Un nuovo volume si aggiunge alla collana Testi e Documenti del Centro di Studi Filologici Sardi. Si tratta del Condaghe di San Gavino a cura di Giuseppe Meloni, docente di Storia Medievale e attualmente Preside della Facoltà di Lettere e Filosofia dell'Università di Sassari.
L'opera si propone di riprendere e approfondire lo studio sul condaghe già pubblicato in una prima versione nei volumi Dal mondo antico all'età contemporanea. Studi in onore di Manlio Brigaglia offerti dal Dipartimento di Storia dell'Università di Sassari, (2001), e Il regno di Torres. Atti di "Spazio e Suono", 2, a cura di Giuseppe Piras (2002).
Come sottolinea lo stesso autore nella Premessa "in questo studio viene rivalutata e riproposta la matrice medievale dei fatti leggendari così come quella degli avvenimenti storici narrati. Si propone una datazione sull'origine della tradizione che non appare azzardato far risalire quanto meno al periodo di passaggio tra il XIII e il XIV secolo, quando sono ancora vivi consistenti elementi culturali e politici di area italiana e si affacciano i primi di matrice iberica, catalano-aragonese".
Il testo del Condaghe ci è noto attraverso una trascrizione redatta dallo scrittore sassarese Francesco Rocca (vissuto tra il XVI e il XVII secolo) stampata a Sassari nel 1620 e conservata presso la Biblioteca Universitaria di Cagliari. Il Rocca segnala altre due edizioni a stampa: quelle di Venezia, del 1497, e di Roma, del 1547.
Il testo in questione, pur essendo definito condaghe, non è un registro amministrativo giuridico, come ci si potrebbe aspettare, infatti sottolinea Giuseppe Meloni "per condaghe, termine che si alterna spesso a fundaghe, a partire dal secolo XV fino a tutto il XVII si intendevano anche quelle opere che facevano riferimento alla storia patria, alle origini di quel mondo giudicale la cui conoscenza permetteva di ricercare antiche radici di nazionalità". Scritto in lingua logudorese, colta ma con influssi della parlata popolare, non è esente da italianismi, dovuti all'influenza linguistica dei liguri e dei toscani.
I riferimenti storici e linguistici, gli elementi leggendari, di cui è ricca l'opera sono il punto di partenza della ricostruzione di una tradizione legata alla scoperta dei corpi dei martiri turritani Gavino, Proto e Gianuario.
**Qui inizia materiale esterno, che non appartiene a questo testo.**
EMBL GEMs Rhodococcus pyridinivorans SB3094: Reactions with no subsystem
Organism: Rhodococcus pyridinivorans SB3094
18 reactions and 14 genes.

1. Alcohol dehydrogenase (propanol), EC 1.1.1.202
   NAD+ + 1-Propanol <-> H+ + NADH + Propanal  (cytosol)
   Genes: Y013_RS08560 or mdo

2. Arsenate reductase (thioredoxin), EC 1.20.4.4
   Arsenate + Reduced thioredoxin -> Arsenite + H2O + Oxidized thioredoxin  (cytosol)
   Genes: Y013_RS13405

3. ECHH 0
   H2 + 2 Ferredoxin (oxidized) 2[4Fe-4S] <-> 2 H+ + 2 Ferredoxin (reduced) 2[4Fe-4S]  (cytosol)

4. 3 hydroxyacyl CoA dehydratase  3 hydroxydodecanoyl CoA
   (S)-3-Hydroxydodecanoyl-CoA <-> H2O + Trans Dodec 2 enoyl CoA  (cytosol)
   Genes: Y013_RS06715 or Y013_RS21750

5. Acetohydroxy acid isomeroreductase, EC 1.1.1.86
   (S)-2-Acetolactate + H+ + NADPH -> (R)-2,3-Dihydroxy-3-methylbutanoate + NADP+  (cytosol)
   Genes: WP_006554534.1

6. 3-ketoacyl-CoA thiolase, EC 2.3.1.9
   3-Oxohexanoyl-CoA + CoA -> Acetyl-CoA + Butanoyl-CoA  (cytosol)
   Genes: Y013_RS11155 or Y013_RS16775 or WP_080678574.1

7. 3-ketoacyl-CoA thiolase, EC 2.3.1.9
   3-Oxooctanoyl-CoA + CoA -> Acetyl-CoA + Hexanoyl-CoA (n-C6:0CoA)  (cytosol)
   Genes: Y013_RS11155 or Y013_RS16775

8. 3-ketoacyl-CoA thiolase, EC 2.3.1.9
   3-Oxodecanoyl-CoA + CoA -> Acetyl-CoA + Octanoyl-CoA (n-C8:0CoA)  (cytosol)
   Genes: Y013_RS11155 or Y013_RS16775

9. 3-ketoacyl-CoA thiolase, EC 2.3.1.9
   3-Oxododecanoyl-CoA + CoA -> Acetyl-CoA + Decanoyl-CoA (n-C10:0CoA)  (cytosol)
   Genes: Y013_RS11155 or Y013_RS16775

10. 3-ketoacyl-CoA thiolase, EC 2.3.1.9
   3-Oxotetradecanoyl-CoA + CoA -> Acetyl-CoA + Dodecanoyl-CoA (n-C12:0CoA)  (cytosol)
   Genes: Y013_RS11155 or Y013_RS16775

11. 3-ketoacyl-CoA thiolase, EC 2.3.1.9
   3-Oxohexadecanoyl-CoA + CoA -> Acetyl-CoA + Tetradecanoyl-CoA (n-C14:0CoA)  (cytosol)
   Genes: Y013_RS11155 or Y013_RS16775

12. OP4ENH3, EC 4.2.1.80
   H2O + 2-Oxopent-4-enoate -> 4-Hydroxy-2-oxopentanoate  (cytosol)
   Genes: Y013_RS12215

13. HOPNTAL3, EC 4.1.3.39
   4-Hydroxy-2-oxopentanoate -> Acetaldehyde + Pyruvate  (cytosol)
   Genes: dmpG

14. Phosphoglycerate mutase, EC 5.4.2.12
   3-Phospho-D-glycerate <-> D-Glycerate 2-phosphate  (cytosol)
   Genes: WP_006554510.1

15. PPGKr, EC 3.1.3.9
   D-Glucose 6-phosphate + H2O -> D-Glucose + Phosphate  (cytosol)
   Genes: ppgK

16. SCYSSL
   2 Reduced glutathione + S-Sulfo-L-cysteine <-> L-Cysteine + Oxidized glutathione + H+ + Sulfite  (cytosol)

17. Cysteine lyase (nadph)
   L-Cysteine + H+ + NADPH -> L-Alanine + Hydrogen sulfide + NADP+  (cytosol)
   Genes: Y013_RS20890

18. Biomass reaction
   0.000215957 10-Formyltetrahydrofolate + 0.497466 L-Alanine + 0.000215957 S-Adenosyl-L-methionine + 0.286451 L-Arginine + 0.233442 L-Asparagine + 0.233442 L-Aspartate + 52.4155 ATP + 0.00504062 Calcium + 0.00504062 Chloride + 0.000557809 CoA + 9.68419e-05 Co2+ + 0.129292 CTP + 0.000686609 Cu2+ + 0.0886878 L-Cysteine + 0.0253397 DATP + 0.0261638 DCTP + 0.0261638 DGTP + 0.0253397 DTTP + 0.000215957 FAD + 0.00650293 Fe2+ + 0.00756142 Fe3+ + 0.254849 L-Glutamine + 0.254849 L-Glutamate + 0.59329 Glycine + 0.208303 GTP + 47.0666 H2O + 0.0917461 L-Histidine + 0.281354 L-Isoleucine + 0.189029 Potassium + 0.436303 L-Leucine + 0.332324 L-Lysine + 0.148832 L-Methionine + 0.00840103 Magnesium + 0.000215957 5,10-Methylenetetrahydrofolate + 0.000669178 Mn2+ + 9.68419e-05 Menaquinol 8 + 0.00177318 NAD+ + 0.000432883 NADP+ + 0.179414 L-Phenylalanine + 0.214074 L-Proline + 0.000215957 Pyridoxal 5'-phosphate + 0.000215957 Riboflavin + 0.208977 L-Serine + 0.004201 Sulfate + 0.000215957 5,6,7,8-Tetrahydrofolate + 0.000215957 Thiamine diphosphate + 0.245675 L-Threonine + 0.0550478 L-Tryptophan + 0.133541 L-Tyrosine + 0.0968419 Undecaprenyl-diphospho-N-acetylmuramoyl-(N-acetylglucosamine)-L-ala-D-glu-meso-2,6-diaminopimeloyl-D-ala-D-ala + 0.139553 UTP + 0.409798 L-Valine + 0.000330231 Zinc -> 52.2462 ADP + 52.2462 H+ + 52.242 Phosphate + 0.749462 Diphosphate  (cytosol)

L'opera ha perciò valore storico per le innumerevoli e curiose notizie sull'origine dell'istituzione giudicale (la nascita del giudicato di Torres, la vita del giudice Comita, la sua malattia, la lebbra, che lo legò al culto di San Gavino) che se l'autore da un lato invita alla prudenza prima di accettare come storicamente certe, offre numerosi spunti di riflessione sulla possibile attendibilità di questa importantissima fonte, sottolineando la necessità di non trascurare i materiali che abbiamo a disposizione per la ricostruzione della nostra storia, riportando, a tal fine, una frase di Giulio Paulis (a proposito del fatto che M. L. Wagner avesse trascurato materiali linguistici reperibili nel Codex Diplomaticus Sardiniae di P. Tola) "non possono essere accantonati del tutto, senza correre il pericolo di buttar via, come si usa dire, insieme all'acqua sporca anche il bambino".